What to do ▸
Below are some records. Return exactly the lines from the one containing "mM for 4-amino-3-methylthieno[3,2-c]pyridine-7-carboxamide" through the one containing "- 0.15 mM for", both included, and only those.

Records supplied ▸
━━━━━━
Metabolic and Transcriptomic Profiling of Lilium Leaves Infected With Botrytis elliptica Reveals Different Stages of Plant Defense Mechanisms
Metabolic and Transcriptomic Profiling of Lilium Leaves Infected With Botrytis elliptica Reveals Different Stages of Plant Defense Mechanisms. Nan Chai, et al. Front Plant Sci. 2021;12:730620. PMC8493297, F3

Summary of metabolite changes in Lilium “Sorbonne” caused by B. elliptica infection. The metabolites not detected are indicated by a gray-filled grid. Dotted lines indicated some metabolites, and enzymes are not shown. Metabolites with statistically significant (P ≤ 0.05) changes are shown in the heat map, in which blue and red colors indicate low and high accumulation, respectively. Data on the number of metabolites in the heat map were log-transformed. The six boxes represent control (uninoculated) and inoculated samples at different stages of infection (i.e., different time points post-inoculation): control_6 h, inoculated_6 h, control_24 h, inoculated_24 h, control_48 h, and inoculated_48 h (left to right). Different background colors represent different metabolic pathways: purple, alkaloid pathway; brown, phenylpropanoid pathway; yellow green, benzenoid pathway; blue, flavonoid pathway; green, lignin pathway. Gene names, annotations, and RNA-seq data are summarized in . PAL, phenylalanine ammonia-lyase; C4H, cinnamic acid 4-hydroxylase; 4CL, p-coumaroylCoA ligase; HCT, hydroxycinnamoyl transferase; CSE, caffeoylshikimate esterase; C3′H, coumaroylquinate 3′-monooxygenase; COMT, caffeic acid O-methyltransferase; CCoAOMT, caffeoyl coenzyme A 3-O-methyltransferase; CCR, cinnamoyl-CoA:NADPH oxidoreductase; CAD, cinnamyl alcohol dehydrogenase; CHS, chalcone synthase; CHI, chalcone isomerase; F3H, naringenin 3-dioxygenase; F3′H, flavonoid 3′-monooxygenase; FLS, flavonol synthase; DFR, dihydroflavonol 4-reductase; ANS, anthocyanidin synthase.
━━━━━━
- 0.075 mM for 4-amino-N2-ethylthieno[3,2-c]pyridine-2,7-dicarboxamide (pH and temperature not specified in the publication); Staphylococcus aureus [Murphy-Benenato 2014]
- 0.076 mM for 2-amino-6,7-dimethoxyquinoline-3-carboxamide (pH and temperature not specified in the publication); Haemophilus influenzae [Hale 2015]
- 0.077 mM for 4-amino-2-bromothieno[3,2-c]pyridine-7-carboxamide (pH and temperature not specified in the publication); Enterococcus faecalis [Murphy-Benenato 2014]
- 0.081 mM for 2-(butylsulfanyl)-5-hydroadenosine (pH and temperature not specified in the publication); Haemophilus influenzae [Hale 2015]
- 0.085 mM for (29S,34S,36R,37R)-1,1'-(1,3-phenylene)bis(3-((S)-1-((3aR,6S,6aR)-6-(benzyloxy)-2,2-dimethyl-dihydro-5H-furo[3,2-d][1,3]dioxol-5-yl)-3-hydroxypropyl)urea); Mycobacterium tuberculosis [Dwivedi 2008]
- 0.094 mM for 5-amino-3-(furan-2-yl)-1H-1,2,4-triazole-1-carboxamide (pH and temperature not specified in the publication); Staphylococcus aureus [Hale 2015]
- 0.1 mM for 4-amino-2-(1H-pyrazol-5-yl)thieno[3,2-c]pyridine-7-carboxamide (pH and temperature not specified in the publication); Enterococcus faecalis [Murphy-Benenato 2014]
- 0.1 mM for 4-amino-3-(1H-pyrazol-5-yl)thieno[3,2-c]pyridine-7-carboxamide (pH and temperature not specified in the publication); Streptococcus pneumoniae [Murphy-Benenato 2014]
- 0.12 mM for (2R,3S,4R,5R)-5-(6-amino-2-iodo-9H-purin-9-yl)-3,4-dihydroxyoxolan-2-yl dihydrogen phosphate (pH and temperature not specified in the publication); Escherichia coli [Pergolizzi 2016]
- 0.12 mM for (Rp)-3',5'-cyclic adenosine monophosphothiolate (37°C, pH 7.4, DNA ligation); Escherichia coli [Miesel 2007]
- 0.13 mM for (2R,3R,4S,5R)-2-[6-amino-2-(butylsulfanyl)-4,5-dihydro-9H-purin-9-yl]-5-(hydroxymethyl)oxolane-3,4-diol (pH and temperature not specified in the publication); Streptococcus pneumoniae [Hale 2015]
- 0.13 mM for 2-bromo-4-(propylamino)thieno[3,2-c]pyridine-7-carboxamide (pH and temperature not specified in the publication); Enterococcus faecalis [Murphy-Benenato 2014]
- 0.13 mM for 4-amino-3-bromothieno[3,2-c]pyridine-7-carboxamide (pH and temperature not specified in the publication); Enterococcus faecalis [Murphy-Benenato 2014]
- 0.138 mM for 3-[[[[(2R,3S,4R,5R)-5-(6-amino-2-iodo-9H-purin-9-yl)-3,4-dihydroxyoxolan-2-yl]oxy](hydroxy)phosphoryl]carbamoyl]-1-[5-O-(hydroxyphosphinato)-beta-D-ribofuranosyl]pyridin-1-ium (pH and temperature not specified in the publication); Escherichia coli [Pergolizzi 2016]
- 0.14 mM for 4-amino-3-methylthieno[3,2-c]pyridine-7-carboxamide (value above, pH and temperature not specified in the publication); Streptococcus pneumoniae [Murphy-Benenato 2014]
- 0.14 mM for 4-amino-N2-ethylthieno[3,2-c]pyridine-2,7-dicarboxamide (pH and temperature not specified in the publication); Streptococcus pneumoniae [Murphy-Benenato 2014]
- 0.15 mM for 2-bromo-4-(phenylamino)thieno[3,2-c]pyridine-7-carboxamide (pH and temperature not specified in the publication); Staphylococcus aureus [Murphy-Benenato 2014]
━━━━━━
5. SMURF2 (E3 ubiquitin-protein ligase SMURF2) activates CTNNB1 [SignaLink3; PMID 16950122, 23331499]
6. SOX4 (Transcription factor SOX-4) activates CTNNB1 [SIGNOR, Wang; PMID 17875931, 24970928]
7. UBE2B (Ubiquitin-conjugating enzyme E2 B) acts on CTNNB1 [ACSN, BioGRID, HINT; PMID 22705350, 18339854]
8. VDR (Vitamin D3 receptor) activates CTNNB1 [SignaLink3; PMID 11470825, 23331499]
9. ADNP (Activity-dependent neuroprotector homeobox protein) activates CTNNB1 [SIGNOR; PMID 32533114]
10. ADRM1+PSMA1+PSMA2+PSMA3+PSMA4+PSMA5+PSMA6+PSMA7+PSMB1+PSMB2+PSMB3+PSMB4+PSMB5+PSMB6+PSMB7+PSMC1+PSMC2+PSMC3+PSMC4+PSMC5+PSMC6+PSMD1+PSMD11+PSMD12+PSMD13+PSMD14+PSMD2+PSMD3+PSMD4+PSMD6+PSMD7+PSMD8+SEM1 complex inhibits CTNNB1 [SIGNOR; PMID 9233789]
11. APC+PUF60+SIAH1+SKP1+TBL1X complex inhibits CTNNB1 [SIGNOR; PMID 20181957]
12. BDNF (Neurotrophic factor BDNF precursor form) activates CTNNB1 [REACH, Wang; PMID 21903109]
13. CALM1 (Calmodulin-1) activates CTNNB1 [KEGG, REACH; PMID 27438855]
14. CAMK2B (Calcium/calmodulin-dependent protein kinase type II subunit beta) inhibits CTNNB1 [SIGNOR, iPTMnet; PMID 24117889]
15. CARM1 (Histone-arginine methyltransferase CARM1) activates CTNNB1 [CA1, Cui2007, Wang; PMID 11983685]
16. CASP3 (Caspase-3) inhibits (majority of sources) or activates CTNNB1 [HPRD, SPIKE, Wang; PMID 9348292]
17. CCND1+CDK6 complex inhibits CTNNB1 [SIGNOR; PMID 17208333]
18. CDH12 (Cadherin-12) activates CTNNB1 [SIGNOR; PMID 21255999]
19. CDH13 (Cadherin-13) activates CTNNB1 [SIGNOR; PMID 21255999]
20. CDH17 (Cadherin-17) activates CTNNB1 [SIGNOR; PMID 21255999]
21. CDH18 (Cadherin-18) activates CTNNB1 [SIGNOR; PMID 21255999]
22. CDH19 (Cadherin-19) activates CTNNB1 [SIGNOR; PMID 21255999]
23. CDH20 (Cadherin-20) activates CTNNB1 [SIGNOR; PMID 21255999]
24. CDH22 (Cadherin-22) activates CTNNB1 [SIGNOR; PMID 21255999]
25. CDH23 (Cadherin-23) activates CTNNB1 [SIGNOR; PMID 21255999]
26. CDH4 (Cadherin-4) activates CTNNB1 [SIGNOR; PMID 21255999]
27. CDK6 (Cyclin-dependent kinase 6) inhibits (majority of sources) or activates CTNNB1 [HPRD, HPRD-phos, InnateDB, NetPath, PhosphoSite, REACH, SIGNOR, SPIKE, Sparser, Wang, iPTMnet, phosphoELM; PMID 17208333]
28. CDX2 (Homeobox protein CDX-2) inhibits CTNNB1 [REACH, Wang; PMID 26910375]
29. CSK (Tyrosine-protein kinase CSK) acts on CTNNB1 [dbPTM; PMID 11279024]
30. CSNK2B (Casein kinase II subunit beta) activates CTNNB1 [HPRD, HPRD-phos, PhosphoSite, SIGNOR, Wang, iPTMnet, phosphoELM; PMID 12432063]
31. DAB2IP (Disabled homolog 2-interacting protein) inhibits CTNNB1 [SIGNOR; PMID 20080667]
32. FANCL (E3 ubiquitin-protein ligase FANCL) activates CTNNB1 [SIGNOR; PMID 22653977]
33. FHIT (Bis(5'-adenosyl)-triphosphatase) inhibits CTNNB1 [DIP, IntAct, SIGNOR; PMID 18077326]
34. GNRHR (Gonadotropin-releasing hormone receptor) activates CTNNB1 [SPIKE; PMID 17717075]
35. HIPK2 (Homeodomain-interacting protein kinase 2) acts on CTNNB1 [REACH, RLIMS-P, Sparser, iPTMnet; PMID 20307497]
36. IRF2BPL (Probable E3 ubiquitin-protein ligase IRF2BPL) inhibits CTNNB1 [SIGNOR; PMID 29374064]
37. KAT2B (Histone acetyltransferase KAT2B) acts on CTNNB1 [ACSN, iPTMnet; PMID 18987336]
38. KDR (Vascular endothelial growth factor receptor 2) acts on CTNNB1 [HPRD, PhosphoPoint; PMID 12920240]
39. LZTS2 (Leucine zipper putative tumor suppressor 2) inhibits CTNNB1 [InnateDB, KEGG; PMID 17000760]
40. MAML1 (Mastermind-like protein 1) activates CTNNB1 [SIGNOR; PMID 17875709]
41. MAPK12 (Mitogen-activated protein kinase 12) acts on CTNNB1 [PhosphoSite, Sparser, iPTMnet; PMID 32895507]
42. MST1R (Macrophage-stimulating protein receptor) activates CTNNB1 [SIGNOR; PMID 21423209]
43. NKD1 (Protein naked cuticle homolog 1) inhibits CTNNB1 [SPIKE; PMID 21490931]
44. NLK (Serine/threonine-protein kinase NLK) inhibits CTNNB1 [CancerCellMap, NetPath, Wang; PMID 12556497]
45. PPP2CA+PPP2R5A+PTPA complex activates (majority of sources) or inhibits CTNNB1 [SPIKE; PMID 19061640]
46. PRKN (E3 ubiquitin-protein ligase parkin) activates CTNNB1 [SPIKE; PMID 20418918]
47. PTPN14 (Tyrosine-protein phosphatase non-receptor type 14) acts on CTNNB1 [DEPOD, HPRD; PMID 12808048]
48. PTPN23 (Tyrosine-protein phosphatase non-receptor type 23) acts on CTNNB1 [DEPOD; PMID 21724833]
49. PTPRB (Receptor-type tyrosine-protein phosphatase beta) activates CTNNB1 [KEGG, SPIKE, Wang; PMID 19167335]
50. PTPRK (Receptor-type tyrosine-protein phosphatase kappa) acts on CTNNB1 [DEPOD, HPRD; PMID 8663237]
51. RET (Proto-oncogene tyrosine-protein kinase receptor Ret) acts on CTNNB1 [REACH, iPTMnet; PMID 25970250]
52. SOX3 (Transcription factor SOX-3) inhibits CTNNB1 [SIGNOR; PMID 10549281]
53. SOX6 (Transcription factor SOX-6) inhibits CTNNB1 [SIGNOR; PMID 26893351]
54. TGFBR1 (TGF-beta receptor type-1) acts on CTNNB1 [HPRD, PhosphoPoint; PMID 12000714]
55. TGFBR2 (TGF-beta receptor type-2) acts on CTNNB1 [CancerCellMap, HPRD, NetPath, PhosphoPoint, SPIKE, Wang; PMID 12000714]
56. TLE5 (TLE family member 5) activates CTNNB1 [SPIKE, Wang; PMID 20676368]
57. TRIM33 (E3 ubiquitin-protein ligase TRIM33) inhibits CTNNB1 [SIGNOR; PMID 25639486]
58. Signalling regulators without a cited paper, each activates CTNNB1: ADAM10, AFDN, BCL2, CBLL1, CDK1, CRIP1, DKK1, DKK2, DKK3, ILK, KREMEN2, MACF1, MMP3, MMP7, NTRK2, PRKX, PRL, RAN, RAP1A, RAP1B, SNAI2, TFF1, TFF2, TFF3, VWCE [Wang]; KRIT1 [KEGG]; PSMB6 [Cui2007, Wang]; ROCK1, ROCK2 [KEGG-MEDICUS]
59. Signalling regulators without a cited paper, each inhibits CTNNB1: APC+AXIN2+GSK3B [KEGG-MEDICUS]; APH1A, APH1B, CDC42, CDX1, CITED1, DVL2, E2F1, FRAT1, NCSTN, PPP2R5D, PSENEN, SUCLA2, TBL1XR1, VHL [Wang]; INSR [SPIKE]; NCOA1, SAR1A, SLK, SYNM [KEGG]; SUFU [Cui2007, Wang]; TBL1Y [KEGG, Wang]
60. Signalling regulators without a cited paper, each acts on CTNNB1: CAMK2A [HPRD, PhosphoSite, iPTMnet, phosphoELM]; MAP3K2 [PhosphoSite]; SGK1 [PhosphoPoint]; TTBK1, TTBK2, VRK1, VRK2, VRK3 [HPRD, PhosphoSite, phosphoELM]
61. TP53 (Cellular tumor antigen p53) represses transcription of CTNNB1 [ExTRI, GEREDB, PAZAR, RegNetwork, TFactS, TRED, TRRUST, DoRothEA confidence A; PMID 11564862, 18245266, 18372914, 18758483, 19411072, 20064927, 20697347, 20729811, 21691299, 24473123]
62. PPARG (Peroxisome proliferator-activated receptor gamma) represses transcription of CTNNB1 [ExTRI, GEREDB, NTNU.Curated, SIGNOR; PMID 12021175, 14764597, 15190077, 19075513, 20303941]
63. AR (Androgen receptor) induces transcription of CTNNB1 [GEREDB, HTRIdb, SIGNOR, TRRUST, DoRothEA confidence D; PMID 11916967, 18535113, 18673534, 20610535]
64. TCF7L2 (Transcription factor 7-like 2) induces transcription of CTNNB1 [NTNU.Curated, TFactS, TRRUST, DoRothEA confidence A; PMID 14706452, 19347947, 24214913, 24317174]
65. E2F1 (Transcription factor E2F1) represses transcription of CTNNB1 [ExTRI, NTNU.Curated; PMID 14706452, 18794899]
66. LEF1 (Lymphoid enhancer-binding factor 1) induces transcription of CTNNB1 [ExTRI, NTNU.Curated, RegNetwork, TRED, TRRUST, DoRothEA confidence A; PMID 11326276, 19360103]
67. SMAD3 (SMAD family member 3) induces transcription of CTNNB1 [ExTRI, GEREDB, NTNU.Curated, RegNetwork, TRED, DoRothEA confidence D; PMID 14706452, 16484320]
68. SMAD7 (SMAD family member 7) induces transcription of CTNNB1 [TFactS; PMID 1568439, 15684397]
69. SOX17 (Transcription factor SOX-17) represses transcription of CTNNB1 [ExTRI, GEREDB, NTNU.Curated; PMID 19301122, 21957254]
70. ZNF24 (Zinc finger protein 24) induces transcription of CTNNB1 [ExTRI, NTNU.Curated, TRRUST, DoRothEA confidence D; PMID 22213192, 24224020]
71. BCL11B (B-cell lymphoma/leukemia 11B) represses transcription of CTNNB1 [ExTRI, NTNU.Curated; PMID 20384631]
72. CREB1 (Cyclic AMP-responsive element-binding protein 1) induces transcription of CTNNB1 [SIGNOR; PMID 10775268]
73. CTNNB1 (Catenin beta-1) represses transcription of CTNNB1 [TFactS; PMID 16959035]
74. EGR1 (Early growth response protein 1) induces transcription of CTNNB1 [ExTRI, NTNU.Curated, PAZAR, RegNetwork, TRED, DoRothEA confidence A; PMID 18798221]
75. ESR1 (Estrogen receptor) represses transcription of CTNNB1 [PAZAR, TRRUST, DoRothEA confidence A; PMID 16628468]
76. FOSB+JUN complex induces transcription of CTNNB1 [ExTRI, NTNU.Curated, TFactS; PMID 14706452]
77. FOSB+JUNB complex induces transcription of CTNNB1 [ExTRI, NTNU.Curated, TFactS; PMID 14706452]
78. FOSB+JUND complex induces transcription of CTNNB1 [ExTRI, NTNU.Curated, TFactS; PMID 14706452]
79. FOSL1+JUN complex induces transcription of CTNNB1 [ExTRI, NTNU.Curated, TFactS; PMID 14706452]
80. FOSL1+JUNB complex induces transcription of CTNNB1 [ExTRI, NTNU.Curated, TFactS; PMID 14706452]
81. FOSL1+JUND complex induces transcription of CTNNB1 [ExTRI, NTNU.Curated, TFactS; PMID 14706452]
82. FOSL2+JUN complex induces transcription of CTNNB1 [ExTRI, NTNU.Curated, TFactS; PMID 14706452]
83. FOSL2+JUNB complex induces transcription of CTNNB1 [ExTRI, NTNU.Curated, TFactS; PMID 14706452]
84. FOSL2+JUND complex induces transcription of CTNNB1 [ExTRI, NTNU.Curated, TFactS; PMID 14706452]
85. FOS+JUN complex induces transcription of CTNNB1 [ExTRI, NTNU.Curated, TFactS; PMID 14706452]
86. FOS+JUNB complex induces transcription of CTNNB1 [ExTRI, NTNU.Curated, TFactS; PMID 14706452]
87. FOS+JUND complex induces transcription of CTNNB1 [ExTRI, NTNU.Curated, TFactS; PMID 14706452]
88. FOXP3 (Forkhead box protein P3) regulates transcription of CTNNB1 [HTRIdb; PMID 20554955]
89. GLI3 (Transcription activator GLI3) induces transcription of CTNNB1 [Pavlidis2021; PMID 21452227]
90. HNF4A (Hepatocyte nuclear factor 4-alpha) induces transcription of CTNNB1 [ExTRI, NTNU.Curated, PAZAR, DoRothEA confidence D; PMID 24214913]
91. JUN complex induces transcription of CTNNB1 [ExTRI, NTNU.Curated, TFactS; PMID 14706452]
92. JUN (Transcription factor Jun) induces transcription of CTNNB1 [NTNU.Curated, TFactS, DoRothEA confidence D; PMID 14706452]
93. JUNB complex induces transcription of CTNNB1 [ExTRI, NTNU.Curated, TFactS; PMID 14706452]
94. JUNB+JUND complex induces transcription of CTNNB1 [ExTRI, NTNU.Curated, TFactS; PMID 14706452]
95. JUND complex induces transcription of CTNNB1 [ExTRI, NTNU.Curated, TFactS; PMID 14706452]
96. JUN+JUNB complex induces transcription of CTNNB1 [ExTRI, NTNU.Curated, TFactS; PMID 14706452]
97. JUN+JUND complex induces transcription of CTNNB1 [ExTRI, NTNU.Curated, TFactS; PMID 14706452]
━━━━━━
Written answer ▸
- 0.14 mM for 4-amino-3-methylthieno[3,2-c]pyridine-7-carboxamide (value above, pH and temperature not specified in the publication); Streptococcus pneumoniae [Murphy-Benenato 2014]
- 0.14 mM for 4-amino-N2-ethylthieno[3,2-c]pyridine-2,7-dicarboxamide (pH and temperature not specified in the publication); Streptococcus pneumoniae [Murphy-Benenato 2014]
- 0.15 mM for 2-bromo-4-(phenylamino)thieno[3,2-c]pyridine-7-carboxamide (pH and temperature not specified in the publication); Staphylococcus aureus [Murphy-Benenato 2014]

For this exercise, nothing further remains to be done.